Dal suo punto di vista, l’Unione europea dovrebbe rafforzare la partecipazione democratica attraverso lo strumento dell’iniziativa cittadinaCollegamento esterno. Ma “più partecipazione significherebbe probabilmente anche molta meno Europa”, avverte il rappresentante della destra populista ed euroscettica. “Il popolo sarebbe certamente critico” nei confronti di alcune politiche comunitarie.
Il sistema politico svizzero, al cui centro vi è la democrazia diretta, potrebbe fungere da esempio per alcuni paesi europei. “È importante che la gente possa esprimersi sui grandi temi”, sostiene Jørn Dohrmann, che vede però anche dei limiti nel modello elvetico. “Se si vota su ogni piccolo dettaglio vi è il rischio che la gente pensi solo a sé stessa e perda di vista la visione d’insieme”.
Interrogato sul futuro delle relazioni tra Berna e Bruxelles, messe a male dopo la decisione del popolo svizzero di porre un freno all’immigrazione, Jørn Dohrmann si dice ottimista. “Credo che troveremo una soluzione” sulla libera circolazione delle persone.
“Probabilmente non subito, dato che in autunno ci sono le elezioni.
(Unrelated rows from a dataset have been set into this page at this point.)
Organism: Streptomyces tirandamycinicus. Proteins placed by automatic annotation (unreviewed entries).

Sub-pathway: L-kynurenine from L-tryptophan
Step 1 of 2: tryptophan 2,3-dioxygenase (EC 1.13.11.11). Genes: kynA (DDW44_05460, A0A2S1SPI8)
  L-tryptophan + O2 = N-formyl-L-kynurenine [RHEA:24536]

Pathway: L-tryptophan degradation via kynurenine pathway (amino-acid degradation) in Streptomyces tirandamycinicus.
Organism: Sporosarcina newyorkensis. Proteins placed by automatic annotation (unreviewed entries).

Sub-pathway: L-kynurenine from L-tryptophan
Step 1 of 2: tryptophan 2,3-dioxygenase (EC 1.13.11.11). Genes: kynA (SAMN04244570_0079, A0A1T4YWR9)
  L-tryptophan + O2 = N-formyl-L-kynurenine [RHEA:24536]
Step 2 of 2: arylformamidase (EC 3.5.1.9). Genes: kynB (SAMN04244570_0080, A0A1T4YXU5)
  N-formyl-L-kynurenine + H2O = L-kynurenine + formate + H(+) [RHEA:13009]

Pathway: L-tryptophan degradation via kynurenine pathway (amino-acid degradation) in Sporosarcina newyorkensis.
L-tryptophan degradation via kynurenine pathway in Flavisolibacter ginsenosidimutans

Class: Amino-acid degradation. Proteins placed by automatic annotation (unreviewed entries).

Sub-pathway: L-kynurenine from L-tryptophan
Step 1 of 2: tryptophan 2,3-dioxygenase (EC 1.13.11.11). Genes: kynA (FSB75_17180, A0A5B8UMG9)
  L-tryptophan + O2 = N-formyl-L-kynurenine [RHEA:24536]
L-tryptophan degradation via kynurenine pathway in Actinacidiphila alni

Class: Amino-acid degradation. Proteins placed by automatic annotation (unreviewed entries).

Sub-pathway: L-kynurenine from L-tryptophan
Step 1 of 2: tryptophan 2,3-dioxygenase (EC 1.13.11.11). Genes: kynA (SAMN05216251_12564, A0A1I2L1C5)
  L-tryptophan + O2 = N-formyl-L-kynurenine [RHEA:24536]
L-tryptophan degradation via kynurenine pathway in Paraburkholderia largidicola

Class: Amino-acid degradation. Proteins placed by automatic annotation (unreviewed entries).

Sub-pathway: L-kynurenine from L-tryptophan
Step 1 of 2: tryptophan 2,3-dioxygenase (EC 1.13.11.11). Genes: kynA (PPGU16_05420, A0A7I8BG00)
  L-tryptophan + O2 = N-formyl-L-kynurenine [RHEA:24536]
Step 2 of 2: arylformamidase (EC 3.5.1.9). Genes: kynB (PPGU16_05440, A0A7I8BG20)
  N-formyl-L-kynurenine + H2O = L-kynurenine + formate + H(+) [RHEA:13009]
Reaction sequence 1
1. 5-Phospho-alpha-D-ribose 1-diphosphate + L-Glutamine => 5-Phosphoribosylamine. 5-Phosphoribosylamine + Diphosphate + L-Glutamate <=> L-Glutamine + 5-Phospho-alpha-D-ribose 1-diphosphate + H2O (R01072, EC 2.4.2.14). Catalysed by amidophosphoribosyltransferase: SY84_10505.
2. 5-Phosphoribosylamine => 5'-Phosphoribosylglycinamide. ATP + 5-Phosphoribosylamine + Glycine <=> ADP + Orthophosphate + 5'-Phosphoribosylglycinamide (R04144, EC 6.3.4.13). Catalysed by phosphoribosylamine---glycine ligase: SY84_02125.
3. 5'-Phosphoribosylglycinamide => 5'-Phosphoribosyl-N-formylglycinamide. 10-Formyltetrahydrofolate + 5'-Phosphoribosylglycinamide <=> Tetrahydrofolate + 5'-Phosphoribosyl-N-formylglycinamide (R04325, EC 2.1.2.2). Catalysed by phosphoribosylglycinamide formyltransferase 1: SY84_02185.
4. 5'-Phosphoribosyl-N-formylglycinamide => 2-(Formamido)-N1-(5'-phosphoribosyl)acetamidine. ATP + 5'-Phosphoribosyl-N-formylglycinamide + L-Glutamine + H2O <=> ADP + Orthophosphate + 2-(Formamido)-N1-(5'-phosphoribosyl)acetamidine + L-Glutamate (R04463, EC 6.3.5.3). Catalysed by phosphoribosylformylglycinamidine synthase subunit PurS: SY84_10535; phosphoribosylformylglycinamidine synthase subunit PurQ / glutaminase: SY84_10530; phosphoribosylformylglycinamidine synthase subunit PurL: SY84_10515.
5. 2-(Formamido)-N1-(5'-phosphoribosyl)acetamidine => Aminoimidazole ribotide. ATP + 2-(Formamido)-N1-(5'-phosphoribosyl)acetamidine <=> ADP + Orthophosphate + Aminoimidazole ribotide (R04208, EC 6.3.3.1). Catalysed by phosphoribosylformylglycinamidine cyclo-ligase: SY84_02545.
6. Aminoimidazole ribotide => 5-Carboxyamino-1-(5-phospho-D-ribosyl)imidazole. ATP + Aminoimidazole ribotide + HCO3- <=> ADP + Orthophosphate + 5-Carboxyamino-1-(5-phospho-D-ribosyl)imidazole (R07404, EC 6.3.4.18). Catalysed by 5-(carboxyamino)imidazole ribonucleotide synthase: SY84_06545.
7. 5-Carboxyamino-1-(5-phospho-D-ribosyl)imidazole <=> 1-(5-Phospho-D-ribosyl)-5-amino-4-imidazolecarboxylate (R07405, EC 5.4.99.18). Catalysed by 5-(carboxyamino)imidazole ribonucleotide mutase: SY84_06550.
8. 1-(5-Phospho-D-ribosyl)-5-amino-4-imidazolecarboxylate <=> 1-(5'-Phosphoribosyl)-5-amino-4-(N-succinocarboxamide)-imidazole. ATP + 1-(5-Phospho-D-ribosyl)-5-amino-4-imidazolecarboxylate + L-Aspartate <=> ADP + Orthophosphate + 1-(5'-Phosphoribosyl)-5-amino-4-(N-succinocarboxamide)-imidazole (R04591, EC 6.3.2.6). Catalysed by phosphoribosylaminoimidazole-succinocarboxamide synthase: SY84_10540.
9. 1-(5'-Phosphoribosyl)-5-amino-4-(N-succinocarboxamide)-imidazole <=> 1-(5'-Phosphoribosyl)-5-amino-4-imidazolecarboxamide. 1-(5'-Phosphoribosyl)-5-amino-4-(N-succinocarboxamide)-imidazole <=> Fumarate + 1-(5'-Phosphoribosyl)-5-amino-4-imidazolecarboxamide (R04559, EC 4.3.2.2). Catalysed by adenylosuccinate lyase: SY84_15020.
10. 1-(5'-Phosphoribosyl)-5-amino-4-imidazolecarboxamide => 1-(5'-Phosphoribosyl)-5-formamido-4-imidazolecarboxamide. 10-Formyltetrahydrofolate + 1-(5'-Phosphoribosyl)-5-amino-4-imidazolecarboxamide <=> Tetrahydrofolate + 1-(5'-Phosphoribosyl)-5-formamido-4-imidazolecarboxamide (R04560, EC 2.1.2.3). Catalysed by phosphoribosylaminoimidazolecarboxamide formyltransferase / IMP cyclohydrolase: purH (SY84_04965).
11. 1-(5'-Phosphoribosyl)-5-formamido-4-imidazolecarboxamide <=> IMP. IMP + H2O <=> 1-(5'-Phosphoribosyl)-5-formamido-4-imidazolecarboxamide (R01127, EC 3.5.4.10). Catalysed by phosphoribosylaminoimidazolecarboxamide formyltransferase / IMP cyclohydrolase: purH.

Reaction sequence 2
1. IMP => Xanthosine 5'-phosphate. IMP + NAD+ + H2O <=> Xanthosine 5'-phosphate + NADH + H+ (R01130, EC 1.1.1.205). Catalysed by IMP dehydrogenase: SY84_04515.
2. Xanthosine 5'-phosphate => GMP. ATP + Xanthosine 5'-phosphate + Ammonia <=> AMP + Diphosphate + GMP (R01230, EC 6.3.5.2). Catalysed by GMP synthase (glutamine-hydrolysing): guaA (SY84_13250). Alternatively: ATP + Xanthosine 5'-phosphate + L-Glutamine + H2O <=> AMP + Diphosphate + GMP + L-Glutamate (R01231, EC 6.3.5.2). Catalysed by GMP synthase (glutamine-hydrolysing): guaA.
3. GMP <=> GDP. ATP + GMP <=> ADP + GDP (R00332, EC 2.7.4.8). Catalysed by guanylate kinase: SY84_08145.
4. GDP <=> GTP. ATP + GDP <=> ADP + GTP (R00330, EC 2.7.4.6). Catalysed by nucleoside-diphosphate kinase: SY84_05530.

Reaction sequence 3
1. IMP => N6-(1,2-Dicarboxyethyl)-AMP. GTP + IMP + L-Aspartate <=> GDP + Orthophosphate + N6-(1,2-Dicarboxyethyl)-AMP (R01135, EC 6.3.4.4). Catalysed by adenylosuccinate synthase: SY84_12660.
2. N6-(1,2-Dicarboxyethyl)-AMP => AMP. N6-(1,2-Dicarboxyethyl)-AMP <=> Fumarate + AMP (R01083, EC 4.3.2.2). Catalysed by adenylosuccinate lyase: SY84_15020.
3. AMP <=> ADP. ATP + AMP <=> 2 ADP (R00127, EC 2.7.4.3). Catalysed by adenylate kinase: SY84_05645.
4. ADP <=> ATP. ATP + NDP <=> ADP + Nucleoside triphosphate (R00331, EC 2.7.4.6). Catalysed by nucleoside-diphosphate kinase: SY84_05530.

Reaction sequence 4
1. ADP => dADP. dADP + Thioredoxin disulfide + H2O <=> Thioredoxin + ADP (R02017, EC 1.17.4.1). Catalysed by ribonucleoside-diphosphate reductase alpha chain: SY84_11035, SY84_15130; ribonucleoside-diphosphate reductase beta chain: SY84_15125.
2. dADP <=> dATP. ATP + dADP <=> ADP + dATP (R01137, EC 2.7.4.6). Catalysed by nucleoside-diphosphate kinase: SY84_05530.
3. New starting compound: GDP => dGDP. dGDP + Thioredoxin disulfide + H2O <=> GDP + Thioredoxin (R02019, EC 1.17.4.1). Catalysed by ribonucleoside-diphosphate reductase alpha chain: SY84_11035, SY84_15130; ribonucleoside-diphosphate reductase beta chain: SY84_15125.
4. dGDP <=> dGTP. ATP + dGDP <=> ADP + dGTP (R01857, EC 2.7.4.6). Catalysed by nucleoside-diphosphate kinase: SY84_05530.
5. New starting compound: CDP => dCDP. dCDP + Thioredoxin disulfide + H2O <=> Thioredoxin + CDP (R02024, EC 1.17.4.1). Catalysed by ribonucleoside-diphosphate reductase alpha chain: SY84_11035, SY84_15130; ribonucleoside-diphosphate reductase beta chain: SY84_15125.
6. dCDP => dCTP. ATP + dCDP <=> ADP + dCTP (R02326, EC 2.7.4.6). Catalysed by nucleoside-diphosphate kinase: SY84_05530.
7. New starting compound: UDP => dUDP. dUDP + Thioredoxin disulfide + H2O <=> Thioredoxin + UDP (R02018, EC 1.17.4.1). Catalysed by ribonucleoside-diphosphate reductase alpha chain: SY84_11035, SY84_15130; ribonucleoside-diphosphate reductase beta chain: SY84_15125.
8. dUDP => dUTP. ATP + dUDP <=> ADP + dUTP (R02331, EC 2.7.4.6). Catalysed by nucleoside-diphosphate kinase: SY84_05530.
## Reaction sequence 4
Step 1: IMP => N6-(1,2-Dicarboxyethyl)-AMP. GTP + IMP + L-Aspartate <=> GDP + Orthophosphate + N6-(1,2-Dicarboxyethyl)-AMP (R01135, EC 6.3.4.4). Catalysed by adenylosuccinate synthase: adss2l (133459772), adss1 (133462923), adss2 (133463924).
Step 2: N6-(1,2-Dicarboxyethyl)-AMP => AMP. N6-(1,2-Dicarboxyethyl)-AMP <=> Fumarate + AMP (R01083, EC 4.3.2.2). Catalysed by adenylosuccinate lyase: adsl.
Step 3: AMP <=> ADP. ATP + AMP <=> 2 ADP (R00127, EC 2.7.4.3). Catalysed by adenylate kinase: 133418648, ak8 (133451312), ak5 (133451899), ak1 (133454524), ak4 (133458619), ak2 (133460661), ak7b (133462226); adenylate kinase: ak6 (133451219); adenylate/nucleoside-diphosphate kinase: ak9 (133452197). Alternatively: Nucleoside triphosphate + AMP <=> NDP + ADP (R00333, EC 2.7.4.10). Catalysed by nucleoside-triphosphate--adenylate kinase: ak3 (133455335).
Step 4: ADP <=> ATP. ATP + NDP <=> ADP + Nucleoside triphosphate (R00331, EC 2.7.4.6). Catalysed by nucleoside-diphosphate kinase: 133418817, nme3 (133422138), nme4 (133422357), 133422710, nme7 (133458074), nme6 (133464523); adenylate/nucleoside-diphosphate kinase: ak9.

## Reaction sequence 5
Step 1: IMP => Xanthosine 5'-phosphate. IMP + NAD+ + H2O <=> Xanthosine 5'-phosphate + NADH + H+ (R01130, EC 1.1.1.205). Catalysed by IMP dehydrogenase: 133424021, 133444308, impdh2 (133457436).
Step 2: Xanthosine 5'-phosphate => GMP. ATP + Xanthosine 5'-phosphate + Ammonia <=> AMP + Diphosphate + GMP (R01230, EC 6.3.5.2). Catalysed by GMP synthase (glutamine-hydrolysing): gmps (133441626). Alternatively: ATP + Xanthosine 5'-phosphate + L-Glutamine + H2O <=> AMP + Diphosphate + GMP + L-Glutamate (R01231, EC 6.3.5.2). Catalysed by GMP synthase (glutamine-hydrolysing): gmps.
Step 3: GMP <=> GDP. ATP + GMP <=> ADP + GDP (R00332, EC 2.7.4.8). Catalysed by guanylate kinase: guk1a (133452807), guk1b (133458443).
Step 4: GDP <=> GTP. ATP + GDP <=> ADP + GTP (R00330, EC 2.7.4.6). Catalysed by nucleoside-diphosphate kinase: 133418817, nme3, nme4, 133422710, nme7, nme6; adenylate/nucleoside-diphosphate kinase: ak9.

## Reaction sequence 6
Step 1: GMP => Guanosine. GMP + H2O <=> Guanosine + Orthophosphate (R01227, EC 3.1.3.5). Catalysed by 5'-nucleotidase: nt5c1aa, 133462460.
Step 2: Guanosine <=> Guanine. Guanosine + Orthophosphate <=> Guanine + alpha-D-Ribose 1-phosphate (R02147, EC 2.4.2.1). Catalysed by purine-nucleoside phosphorylase: pnp5a, pnp4b, pnp6, pnp4a, 133452524; purine-nucleoside/S-methyl-5'-thioadenosine phosphorylase / adenosine deaminase: lacc1.
Step 3: Guanine => Xanthine. Guanine + H2O <=> Xanthine + Ammonia (R01676, EC 3.5.4.3). Catalysed by guanine deaminase: gda (133450363).
Step 4: Xanthine => Urate. Reaction R02103 (xdh), as in step 7 of reaction sequence 2. Alternatively: Reaction R02107 (xdh), as in step 7 of reaction sequence 2.
Organism: Olea europaea
Source: MapMan bin assignment (PLAZA 5.0)

Genes assigned to this bin (1):
- Oeu003268.1

MapMan bin: Cellular respiration > oxidative phosphorylation > NADH dehydrogenase complex > non-core modules > alpha subcomplex > component NDUFA2
Identifier: 2.4.1.4.1.2
Parent terms: is a Cellular respiration > oxidative phosphorylation > NADH dehydrogenase complex > non-core modules > alpha subcomplex
A KEGG organism pathway
Organism: Dickeya zeae (Prokaryotes > Bacteria > Enterobacteria > Dickeya)
Only part of this genome's gene assignments is listed here.

Reactions:
Lactosylceramide => Glucosylceramide. Lactosylceramide + H2O <=> Glucosylceramide + D-Galactose (R03355, EC 3.2.1.23). Catalysed by beta-galactosidase: lacZ (W909_07120).

Name of this pathway: Sphingolipid metabolism - Dickeya zeae
KEGG pathway dzc00600
Class: Metabolism > Lipid metabolism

Ma la Svizzera ha tutto l’interesse a mantenere le relazioni bilaterali. E gli ultimi mesi hanno dimostrato che anche in seno all’UE l’immigrazione e la questione dei profughi sono un tema di dibattito”. La reintroduzione di una clausola di salvaguardia per limitare l’immigrazione potrebbe essere una soluzione accettabile, secondo Jørn Dohrmann, anche perché diversi paesi europei si stanno ponendo la stessa domanda.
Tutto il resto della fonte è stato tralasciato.